# HSPG2
Organism: Homo sapiens
Identifier: P98160
Protein name: Basement membrane-specific heparan sulfate proteoglycan core protein

Regulation collected from pathway and interaction resources:
- Signalling regulators without a cited paper, each activates HSPG2: CFB, GNAQ [Cui2007, Wang]
- AR (Androgen receptor) regulates transcription of HSPG2 [HTRIdb; PMID 20610535]
- EGR1 (Early growth response protein 1) regulates transcription of HSPG2 [HOCOMOCO, JASPAR, PAZAR, DoRothEA confidence C; PMID 20690147]
- hsa-miR-663a targets the mRNA of HSPG2 [miRTarBase; PMID 23436656]
- Binding partners, no direction known: APP [HPRD, SPIKE; PMID 9136074, 16713569]; ATF7IP [HPRD, SPIKE; PMID 15231748, 16713569]; ATN1 [HPRD, SPIKE; PMID 16713569]; FBLN1 [HPRD, SPIKE; PMID 7500359, 16713569]; FBLN2 [HINT, HPRD, SPIKE; PMID 11493006, 7500359, 9431988, 16713569]; FGF2 [HINT, HPRD, SPIKE, Wang; PMID 19422911, 24509440, 11847221, 16713569]; FGF7 [HPRD, Lit-BM-17, MPPI, SPIKE; PMID 10702276, 16713569]; FGFBP1 [HPRD, Lit-BM-17, SPIKE; PMID 11148217, 16713569]; GFI1B [HPRD, SPIKE; PMID 16713569]; GRN [HINT, HPRD, Lit-BM-17, SPIKE; PMID 12900424, 19422911, 16713569]; KDR [HINT, IntAct, Lit-BM-17; PMID 21596751, 23374253]; LAMA1 [HPRD, SPIKE; PMID 9688542, 16713569]; NID1 [HPRD, SPIKE; PMID 11493006, 11574465, 16713569]; NID2 [HPRD, SPIKE; PMID 9733643, 16713569]; PDGFB [HPRD, SPIKE; PMID 9692901, 16713569]; PRELP [HPRD, SPIKE; PMID 11847210, 16713569]; PRPF40A [HPRD, SPIKE; PMID 15231748, 16713569]; SPARC [HPRD, SPIKE; PMID 2745554, 16713569]; TTR [HPRD, SPIKE; PMID 9307034, 16713569]

Intercellular roles and location: adhesion, ecm, extracellular, intracellular, matrix adhesion, secreted
# NFIL3 (nuclear factor, interleukin 3 regulated)

Organism: Homo sapiens
Source: HTRIdb
Content: experimentally verified transcription factor binding to human genes, grouped by technique and paper

Electrophoretic Mobility Shift Assay, PMID 8547328 (1):
IL1B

▸ **Aim of the task**:
The reply should contain all of the entries exactly as shown above.

▸ **Solution**:
# HSPG2
Organism: Homo sapiens
Identifier: P98160
Protein name: Basement membrane-specific heparan sulfate proteoglycan core protein

Regulation collected from pathway and interaction resources:
- Signalling regulators without a cited paper, each activates HSPG2: CFB, GNAQ [Cui2007, Wang]
- AR (Androgen receptor) regulates transcription of HSPG2 [HTRIdb; PMID 20610535]
- EGR1 (Early growth response protein 1) regulates transcription of HSPG2 [HOCOMOCO, JASPAR, PAZAR, DoRothEA confidence C; PMID 20690147]
- hsa-miR-663a targets the mRNA of HSPG2 [miRTarBase; PMID 23436656]
- Binding partners, no direction known: APP [HPRD, SPIKE; PMID 9136074, 16713569]; ATF7IP [HPRD, SPIKE; PMID 15231748, 16713569]; ATN1 [HPRD, SPIKE; PMID 16713569]; FBLN1 [HPRD, SPIKE; PMID 7500359, 16713569]; FBLN2 [HINT, HPRD, SPIKE; PMID 11493006, 7500359, 9431988, 16713569]; FGF2 [HINT, HPRD, SPIKE, Wang; PMID 19422911, 24509440, 11847221, 16713569]; FGF7 [HPRD, Lit-BM-17, MPPI, SPIKE; PMID 10702276, 16713569]; FGFBP1 [HPRD, Lit-BM-17, SPIKE; PMID 11148217, 16713569]; GFI1B [HPRD, SPIKE; PMID 16713569]; GRN [HINT, HPRD, Lit-BM-17, SPIKE; PMID 12900424, 19422911, 16713569]; KDR [HINT, IntAct, Lit-BM-17; PMID 21596751, 23374253]; LAMA1 [HPRD, SPIKE; PMID 9688542, 16713569]; NID1 [HPRD, SPIKE; PMID 11493006, 11574465, 16713569]; NID2 [HPRD, SPIKE; PMID 9733643, 16713569]; PDGFB [HPRD, SPIKE; PMID 9692901, 16713569]; PRELP [HPRD, SPIKE; PMID 11847210, 16713569]; PRPF40A [HPRD, SPIKE; PMID 15231748, 16713569]; SPARC [HPRD, SPIKE; PMID 2745554, 16713569]; TTR [HPRD, SPIKE; PMID 9307034, 16713569]

Intercellular roles and location: adhesion, ecm, extracellular, intracellular, matrix adhesion, secreted
# NFIL3 (nuclear factor, interleukin 3 regulated)

Organism: Homo sapiens
Source: HTRIdb
Content: experimentally verified transcription factor binding to human genes, grouped by technique and paper

Electrophoretic Mobility Shift Assay, PMID 8547328 (1):
IL1B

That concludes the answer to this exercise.